- A Barra da Tijuca, no Rio de Janeiro, pode enfrentar problemas semelhantes aos do Leblon devido ao avanço do mar e à degradação das dunas e restingas.
- Uma pesquisa da Universidade Federal do Rio de Janeiro (UFRJ) alerta que a região está vulnerável a ressacas, como as que já ocorrem na Zona Sul.
- O estudo do Laboratório de Geografia Marinha aponta que a perda das barreiras naturais expõe a orla a danos significativos, com a urbanização e a expansão de quiosques comprometendo as dunas frontais.
- No dia 29 de julho, uma ressaca inundou calçadões e ciclovias na Barra, arrastando lixo e móveis para áreas urbanas.
- O urbanista Canagé Vilhena destaca a necessidade de reverter a exploração da orla e propõe a restauração das dunas e restingas como solução.
A Barra da Tijuca, no Rio de Janeiro, pode enfrentar problemas semelhantes aos do Leblon devido ao avanço do mar e à degradação das dunas e restingas. Uma pesquisa da UFRJ, divulgada em 22 de agosto, alerta que a região está vulnerável a episódios de ressaca, como os que já ocorrem na Zona Sul.

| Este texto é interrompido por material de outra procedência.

Clusters of the STRING functional association network
Organism: Providencia stuartii

Mixed, incl. Molybdopterin cofactor metabolic process, and Molybdate ion transport: uvrY, fdhF, mog, narI, narJ, narH, narG, narK, narX, narL_2, mobA, mobB, APG51621.1, fdhD, modE_2, APG52217.1, yhbU_2, APG53218.1, APG52219.1, APG52845.1, modE_1, modA, modB, cysA_2, moaA, moaC, moaD, moaE, moeB_1
Molybdopterin cofactor metabolic process, and Molybdate ion transport: fdhF, mog, mobA, mobB, fdhD, modE_2, APG52845.1, modE_1, modA, modB, cysA_2, moaA, moaC, moaD, moaE, moeB_1
Molybdopterin cofactor metabolic process: fdhF, mog, mobA, mobB, fdhD, moaA, moaC, moaD, moaE, moeB_1
Molybdopterin cofactor metabolic process: mog, moaA, moaC, moaD, moaE
Molybdate ion transport: APG52845.1, modE_1, modA, modB, cysA_2
Mixed, incl. Nitrate metabolic process, and Peptidase U32: uvrY, narI, narJ, narH, narG, narK, narX, narL_2, APG51621.1, APG52217.1, yhbU_2, APG53218.1, APG52219.1
Nitrate metabolic process: narI, narJ, narH, narG, narK
Mixed, incl. Ubiquinone and other terpenoid-quinone biosynthesis, and Tryptophan/tyrosine transporter: ybiP_3, APG49601.1, ydiI, uspG_2, uspG_2-2, yjjP, yjjB, hslJ, ddc, tyrP_1, yqjI_1, APG49889.1, APG49930.1, APG49947.1, nhaB, rppH_1, mtr_1, tyrP_2, menE, menC, menB, menH, menD, menF, fadL, uspF_1, APG53175.1, arsC_1, arsB, arsA, arsD, arsR, kefA_1, ychN, acrR_2, APG50986.1, APG51043.1, APG51044.1, APG51124.1, yedF, yedE, chiP, dcuD, APG51497.1, menA, ygiW, icaB, APG52378.1, tnaA, mtr_2, nlpE, BGK56_18020, APG52924.1, proX_1, chiP-2, uspF_3, ycdZ
Mixed, incl. Menaquinone biosynthesis, and Outer membrane porin, bacterial: ybiP_3, APG49601.1, ydiI, yjjP, yjjB, hslJ, APG49930.1, APG49947.1, nhaB, tyrP_2, menE, menC, menB, menH, menD, menF, fadL, APG53175.1, kefA_1, ychN, acrR_2, APG50986.1, APG51124.1, yedF, yedE, chiP, dcuD, APG51497.1, menA, ygiW, icaB, APG52378.1, nlpE, BGK56_18020, APG52924.1, proX_1, chiP-2, ycdZ
Mostly uncharacterized, incl. Outer membrane porin, bacterial, and PD-(D/E)XK nuclease transposase sub-family: ybiP_3, APG49601.1, yjjP, yjjB, hslJ, APG49930.1, APG49947.1, nhaB, tyrP_2, kefA_1, ychN, acrR_2, APG50986.1, APG51124.1, yedF, yedE, chiP, dcuD, APG51497.1, ygiW, icaB, APG52378.1, nlpE, BGK56_18020, chiP-2, ycdZ
Mixed, incl. Outer membrane porin, bacterial, and C4-dicarboxylate transport: APG49601.1, yjjP, yjjB, hslJ, APG49930.1, tyrP_2, APG50986.1, chiP, dcuD, ygiW, icaB, nlpE, chiP-2, ycdZ
C4-dicarboxylate transport, and Pyrimidine nucleoside catabolic process: yjjP, yjjB, APG49930.1, dcuD, ycdZ
Outer membrane porin, bacterial, and Response to nitrogen compound: APG49601.1, hslJ, APG50986.1, chiP, chiP-2
Mixed, incl. TusA-like domain, and Sulphur transport domain: APG49947.1, APG51124.1, yedF, yedE, APG51497.1, BGK56_18020
Menaquinone metabolic process: menE, menC, menB, menH, menD, menF
Mixed, incl. Universal stress protein A family, and Tryptophan catabolic process: uspG_2, uspG_2-2, rppH_1, mtr_1, uspF_1, arsC_1, arsB, arsA, arsD, arsR, APG51043.1, APG51044.1, tnaA, mtr_2, uspF_3
Response to arsenic-containing substance, and Universal stress protein A family: uspG_2, uspG_2-2, arsC_1, arsB, arsA, arsD, arsR, APG51043.1, APG51044.1, uspF_3
Response to arsenic-containing substance, and Helix_turn_helix, Arsenical Resistance Operon Repressor: arsC_1, arsB, arsA, arsD, arsR
Pseudouridine synthase, RsuA/RluB/E/F, and Cytidylate kinase: rluB, bcr_2, rsuA, rluF, der, cmk
Tryptophan catabolic process, and NUDIX hydrolase: rppH_1, mtr_1, uspF_1, tnaA, mtr_2
Mixed, incl. Alginic acid metabolic process, and NADH:flavin oxidoreductase / NADH oxidase family: ant1, nemR, nemA, APG50219.1, ydgC
Mixed, incl. Periplasmic binding protein, and ABC transporter, permease protein, BtuC-like: btuC, btuD, hmuV_1, APG49687.1, hmuT_1, hemS, hxuC_3, hxuC_2, APG49692.1, APG50203.1, pheP, plaP_1, APG50360.1, cirA_1, yusV, APG50363.1, APG50364.1, lysP, yeiH, btuF, proY-2, yclQ_1, brnQ_1, gntU, gntR_2, APG51503.1, APG51504.1, APG51505.1, APG51506.1, nadC_2, APG51508.1, yfcJ, cirA_2, besA, APG51943.1, yclQ_2, feuB, fecD, fhuC, iutA, APG52529.1
Mixed, incl. Periplasmic binding protein, and ABC transporter, permease protein, BtuC-like: btuC, btuD, hmuV_1, APG49687.1, hmuT_1, hemS, hxuC_3, hxuC_2, APG49692.1, yusV, APG50363.1, APG50364.1, btuF, yclQ_1, gntU, gntR_2, APG51503.1, APG51504.1, APG51505.1, APG51506.1, nadC_2, APG51508.1, yfcJ, cirA_2, besA, APG51943.1, yclQ_2, feuB, fecD, fhuC, iutA, APG52529.1
Mixed, incl. Periplasmic binding protein, and ABC transporter, permease protein, BtuC-like: btuC, btuD, hmuV_1, APG49687.1, hmuT_1, hemS, hxuC_3, hxuC_2, APG49692.1, yusV, APG50363.1, APG50364.1, btuF, gntU, gntR_2, APG51503.1, APG51504.1, APG51505.1, APG51506.1, nadC_2, APG51508.1, APG51943.1, iutA, APG52529.1
Mixed, incl. Periplasmic binding protein, and ABC transporter, permease protein, BtuC-like: btuC, btuD, hmuV_1, APG49687.1, hmuT_1, hemS, hxuC_3, hxuC_2, APG49692.1, yusV, APG50363.1, APG50364.1, btuF, APG51943.1
Mixed, incl. TonB-dependent haem/haemoglobin receptor, and ABC transporter, permease protein, BtuC-like: hmuV_1, APG49687.1, hmuT_1, hemS, hxuC_3
Cobalamin transport, and Periplasmic binding protein: btuC, btuD, yusV, APG50363.1, APG50364.1, btuF, APG51943.1
Mixed, incl. Methyltransferase domain 25, and ABC transporter, permease protein, BtuC-like: APG51503.1, APG51504.1, APG51505.1, APG51506.1, APG51508.1
ABC transporter, permease protein, BtuC-like, and Periplasmic binding protein: yclQ_1, yclQ_2, feuB, fecD, fhuC
Outer membrane protein beta-barrel family, and Amino acid permease: plaP_1, APG50360.1, cirA_1, lysP, yeiH
Mostly uncharacterized, incl. NinB protein, and Protein serine kinase activity: APG52638.1, APG52639.1, APG52640.1, APG52641.1, APG52642.1, APG52643.1, APG52644.1, APG52645.1, APG52646.1, APG52648.1, APG52649.1, APG52650.1
Mixed, incl. Cell death, and Peptidase S24-like: APG52642.1, APG52643.1, APG52644.1, APG52645.1, APG52646.1
Mixed, incl. Stress response, and Protein catabolic process: ibpB, grpE, ybbN, htpG, lon_1, clpX, clpP, APG51316.1, dnaK_2, hslO, hslR, APG51845.1, hscC, APG51895.1, APG51896.1, hslU, hslV, miaA, hfq, hflX, hflK, hflC, yhbY, rlmE, hflB, dnaK_1, fxsA, groES, groL, clpS, clpA, aat
Mixed, incl. Unfolded protein binding, and Protein catabolic process: ibpB, grpE, ybbN, htpG, lon_1, clpX, clpP, APG51316.1, dnaK_2, hslO, hslR, APG51845.1, hscC, hslU, hslV, dnaK_1, fxsA, groES, groL, clpS, clpA, aat
Fimbrial usher porin activity, and Pili assembly chaperone, bacterial: APG49485.1, caf1A, APG49487.1, APG49488.1, fimA_4, focC_7, fimD_9, APG49862.1, fimC_7, htrE_2, APG49865.1, APG49866.1, APG49876.1, fimC_6, fimA_3, fimD_5, caf1M, fimC_3, APG53144.1, focC_3, htrE_1, fimD_3, focC_3-2, fimD_2, focC_2-2, fimA_1, APG51119.1, APG51120.1, papD_1, papC_1, papH_1, smfA_4, fimD_1, focC_1, sfaA, fimC_11, APG51709.1, fimC_9, fimD_11, APG51712.1, fimA, fimA_5, fimC_8, fimD_10, fimF, fimG_2, fimH, smfA_5, papC_4, papD_4, papA_4, APG52310.1, mrpA_2, papC_3, papD_1-2, smfA_3, papH_3, papC_2, papD_2
Fimbrial usher porin activity, and Pili assembly chaperone, C-terminal: fimA_4, focC_7, fimD_9, APG49862.1, fimC_7, htrE_2, APG49865.1, APG49866.1, APG49876.1, fimC_6, fimA_3, fimD_5, caf1M, fimC_3, APG53144.1, focC_3, htrE_1, fimD_3, focC_3-2, fimD_2, focC_2-2, fimA_1, APG51119.1, APG51120.1, papD_1, papC_1, papH_1, smfA_4, fimD_1, focC_1, sfaA, fimC_11, fimA, fimA_5, fimC_8, fimD_10, fimF, fimG_2, fimH, smfA_5, papC_4, papD_4, papA_4, APG52310.1, mrpA_2, papC_3, papD_1-2, smfA_3, papH_3, papC_2, papD_2
Mixed, incl. Unfolded protein binding, and Proteasome complex: grpE, ybbN, htpG, lon_1, clpX, clpP, APG51316.1, dnaK_2, hslO, hslR, APG51845.1, hscC, hslU, hslV, dnaK_1, groES, groL
Fimbrial usher porin activity, and Pili assembly chaperone, C-terminal: fimA_4, focC_7, fimD_9, APG49876.1, fimC_6, fimA_3, fimD_5, caf1M, fimC_3, APG53144.1, focC_3, htrE_1, fimD_3, focC_3-2, fimD_2, focC_2-2, fimA_1, APG51119.1, APG51120.1, papD_1, papC_1, papH_1, smfA_4, fimD_1, focC_1, sfaA, fimC_11, fimA, fimA_5, fimC_8, fimD_10, fimF, fimG_2, fimH, smfA_5, papC_4, papD_4, papA_4, APG52310.1, mrpA_2, papC_3, papD_1-2, smfA_3, papH_3, papC_2, papD_2
Fimbrial usher porin activity, and Pili assembly chaperone, C-terminal: fimA_4, focC_7, fimD_9, APG49876.1, fimC_6, fimA_3, fimD_5, caf1M, fimC_3, APG53144.1, focC_3, htrE_1, fimD_3, focC_3-2, fimD_2, focC_2-2, fimA_1, APG51119.1, APG51120.1, papD_1, papC_1, papH_1, smfA_4, fimD_1, focC_1, sfaA, fimC_11, fimA, fimA_5, fimC_8, fimD_10, fimF, fimG_2, fimH, mrpA_2, papC_3, papD_1-2, smfA_3, papH_3, papC_2, papD_2
Fimbrial usher porin activity, and Pili assembly chaperone, C-terminal: fimA_4, focC_7, fimD_9, APG49876.1, fimC_6, fimA_3, focC_3, htrE_1, fimD_3, focC_3-2, fimD_2, focC_2-2, APG51119.1, APG51120.1, papD_1, papC_1, papH_1, smfA_4, fimD_1, focC_1, sfaA, fimC_11, mrpA_2, papC_3, papD_1-2, smfA_3, papH_3, papC_2, papD_2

O estudo, realizado pelo Laboratório de Geografia Marinha, aponta que a perda das barreiras naturais tem exposto a orla a danos significativos. As dunas frontais, que atuam como proteção contra ondas fortes, estão sendo comprometidas pela urbanização e pela expansão de quiosques na faixa de areia. Flávia Lins de Barros, pesquisadora da UFRJ, destaca que a degradação das restingas e dunas pode levar a um aumento na frequência de ressacas na Barra em um futuro próximo.
A pesquisa analisou a vulnerabilidade das praias cariocas, do Leme à Macumba, e identificou que a Barra, embora ainda resista, corre o risco de perder sua capacidade de recuperação após eventos de ressaca. A pressão da urbanização e a elevação do nível do mar, impulsionada pelas mudanças climáticas, agravam a situação.
Impactos Visíveis
No dia 29 de julho, uma ressaca atingiu a Barra, inundando calçadões e ciclovias. Izabela Affonso, fundadora da SOS Praias Cariocas, relatou que a água chegou a invadir áreas urbanas, arrastando lixo e móveis. A situação não é nova; episódios semelhantes ocorreram em anos anteriores, levantando preocupações entre moradores e comerciantes.
A ocupação desordenada da orla, com quiosques invadindo áreas de proteção ambiental, é uma questão crítica. A prefeitura afirma estar organizando ações para conscientizar os proprietários sobre suas responsabilidades e direitos, enquanto a Secretaria Municipal de Meio Ambiente e Clima (Smac) implementa projetos de recuperação de vegetação nativa.
A Necessidade de Ação
O urbanista Canagé Vilhena enfatiza a urgência de reverter a exploração intensiva da orla, que ignora o desenvolvimento sustentável. A pesquisa da UFRJ visa servir como base para políticas públicas que garantam a segurança das praias e a proteção das infraestruturas costeiras. As soluções propostas incluem a restauração das dunas e restingas, evitando intervenções de engenharia que possam agravar a situação.